:: Stored data ::
Gut microbiome atlas model msp_0473c: Alanine, aspartate and glutamate metabolism
Organism: [Clostridium] sp. 2789STDY5834874 & sp. 2789STDY5608885 (metagenomic species pangenome msp_0473c)
15 reactions.
The model file names no subsystems; reactions are grouped by the subsystem or pathway that their identifiers have in BiGG, VMH, KEGG or MetaCyc.

1. 2-Oxoglutaramate amidohydrolase (rxn00200), EC 3.5.1.3
   H2O + 2-Oxoglutaramate => NH3 + 2-Oxoglutarate  (cytosol)

2. L-glutamate:NAD+ oxidoreductase (transaminating) (rxn00069), EC 1.4.1.14
   NADH + 2-Oxoglutarate + L-Glutamine + H+ => NAD + 2 L-Glutamate  (cytosol)

3. L-Glutamate:ammonia ligase (ADP-forming) (rxn00187), EC 6.3.1.2
   ATP + NH3 + L-Glutamate => ADP + Phosphate + L-Glutamine + H+  (cytosol)

4. L-Glutamate:NADP+ oxidoreductase (transaminating) (rxn00085), EC 1.4.1.13
   NADPH + 2-Oxoglutarate + L-Glutamine + H+ => NADP + 2 L-Glutamate  (cytosol)

5. L-Glutamate 1-carboxy-lyase (rxn00194), EC 4.1.1.15, 4.1.1.19
   L-Glutamate + H+ => CO2 + GABA  (cytosol)

6. 4-Aminobutanoate:2-oxoglutarate aminotransferase (rxn01204), EC 2.6.1.19
   2-Oxoglutarate + GABA <=> L-Glutamate + 4-Oxobutanoate  (cytosol)

7. L-Aspartate:2-oxoglutarate aminotransferase (rxn00260), EC 2.6.1.1
   2-Oxoglutarate + L-Aspartate <=> L-Glutamate + Oxaloacetate  (cytosol)

8. L-Glutamine amidohydrolase (rxn00189), EC 3.5.1.2, 3.5.1.38, 6.3.5.5
   H2O + L-Glutamine => NH3 + L-Glutamate  (cytosol)

9. L-Glutamate:NADP+ oxidoreductase (deaminating) (rxn00184), EC 1.4.1.3, 1.4.1.4
   NADPH + NH3 + 2-Oxoglutarate + H+ => H2O + NADP + L-Glutamate  (cytosol)

10. 2-Oxosuccinamate amidohydrolase (rxn00254), EC 3.5.1.3
   H2O + 2-Oxosuccinamate => NH3 + Oxaloacetate  (cytosol)

11. L-Asparagine amidohydrolase (rxn00342), EC 3.5.1.1, 3.5.1.38
   H2O + L-Asparagine => NH3 + L-Aspartate  (cytosol)

12. L-Aspartic acid:oxygen oxidoreductase (deaminating) (rxn00262), EC 1.4.3.2, 1.4.3.16
   H2O + O2 + L-Aspartate => NH3 + H2O2 + Oxaloacetate  (cytosol)

13. L-Aspartate ammonia-lyase (rxn00347), EC 3.5.1.38, 4.3.1.1
   L-Aspartate => NH3 + Fumarate  (cytosol)

14. L-Citrulline:L-aspartate ligase (AMP-forming) (rxn01434), EC 6.3.4.5
   ATP + L-Aspartate + Citrulline <=> PPi + AMP + L-Argininosuccinate  (cytosol)

15. N-(L-Argininosuccinate) arginie-lyase (rxn00802), EC 4.3.2.1
   L-Argininosuccinate => L-Arginine + Fumarate  (cytosol)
:::
Task objective:
Output each entry precisely as given.

Answer:
Gut microbiome atlas model msp_0473c: Alanine, aspartate and glutamate metabolism
Organism: [Clostridium] sp. 2789STDY5834874 & sp. 2789STDY5608885 (metagenomic species pangenome msp_0473c)
15 reactions.
The model file names no subsystems; reactions are grouped by the subsystem or pathway that their identifiers have in BiGG, VMH, KEGG or MetaCyc.

1. 2-Oxoglutaramate amidohydrolase (rxn00200), EC 3.5.1.3
   H2O + 2-Oxoglutaramate => NH3 + 2-Oxoglutarate  (cytosol)

2. L-glutamate:NAD+ oxidoreductase (transaminating) (rxn00069), EC 1.4.1.14
   NADH + 2-Oxoglutarate + L-Glutamine + H+ => NAD + 2 L-Glutamate  (cytosol)

3. L-Glutamate:ammonia ligase (ADP-forming) (rxn00187), EC 6.3.1.2
   ATP + NH3 + L-Glutamate => ADP + Phosphate + L-Glutamine + H+  (cytosol)

4. L-Glutamate:NADP+ oxidoreductase (transaminating) (rxn00085), EC 1.4.1.13
   NADPH + 2-Oxoglutarate + L-Glutamine + H+ => NADP + 2 L-Glutamate  (cytosol)

5. L-Glutamate 1-carboxy-lyase (rxn00194), EC 4.1.1.15, 4.1.1.19
   L-Glutamate + H+ => CO2 + GABA  (cytosol)

6. 4-Aminobutanoate:2-oxoglutarate aminotransferase (rxn01204), EC 2.6.1.19
   2-Oxoglutarate + GABA <=> L-Glutamate + 4-Oxobutanoate  (cytosol)

7. L-Aspartate:2-oxoglutarate aminotransferase (rxn00260), EC 2.6.1.1
   2-Oxoglutarate + L-Aspartate <=> L-Glutamate + Oxaloacetate  (cytosol)

8. L-Glutamine amidohydrolase (rxn00189), EC 3.5.1.2, 3.5.1.38, 6.3.5.5
   H2O + L-Glutamine => NH3 + L-Glutamate  (cytosol)

9. L-Glutamate:NADP+ oxidoreductase (deaminating) (rxn00184), EC 1.4.1.3, 1.4.1.4
   NADPH + NH3 + 2-Oxoglutarate + H+ => H2O + NADP + L-Glutamate  (cytosol)

10. 2-Oxosuccinamate amidohydrolase (rxn00254), EC 3.5.1.3
   H2O + 2-Oxosuccinamate => NH3 + Oxaloacetate  (cytosol)

11. L-Asparagine amidohydrolase (rxn00342), EC 3.5.1.1, 3.5.1.38
   H2O + L-Asparagine => NH3 + L-Aspartate  (cytosol)

12. L-Aspartic acid:oxygen oxidoreductase (deaminating) (rxn00262), EC 1.4.3.2, 1.4.3.16
   H2O + O2 + L-Aspartate => NH3 + H2O2 + Oxaloacetate  (cytosol)

13. L-Aspartate ammonia-lyase (rxn00347), EC 3.5.1.38, 4.3.1.1
   L-Aspartate => NH3 + Fumarate  (cytosol)

14. L-Citrulline:L-aspartate ligase (AMP-forming) (rxn01434), EC 6.3.4.5
   ATP + L-Aspartate + Citrulline <=> PPi + AMP + L-Argininosuccinate  (cytosol)

15. N-(L-Argininosuccinate) arginie-lyase (rxn00802), EC 4.3.2.1
   L-Argininosuccinate => L-Arginine + Fumarate  (cytosol)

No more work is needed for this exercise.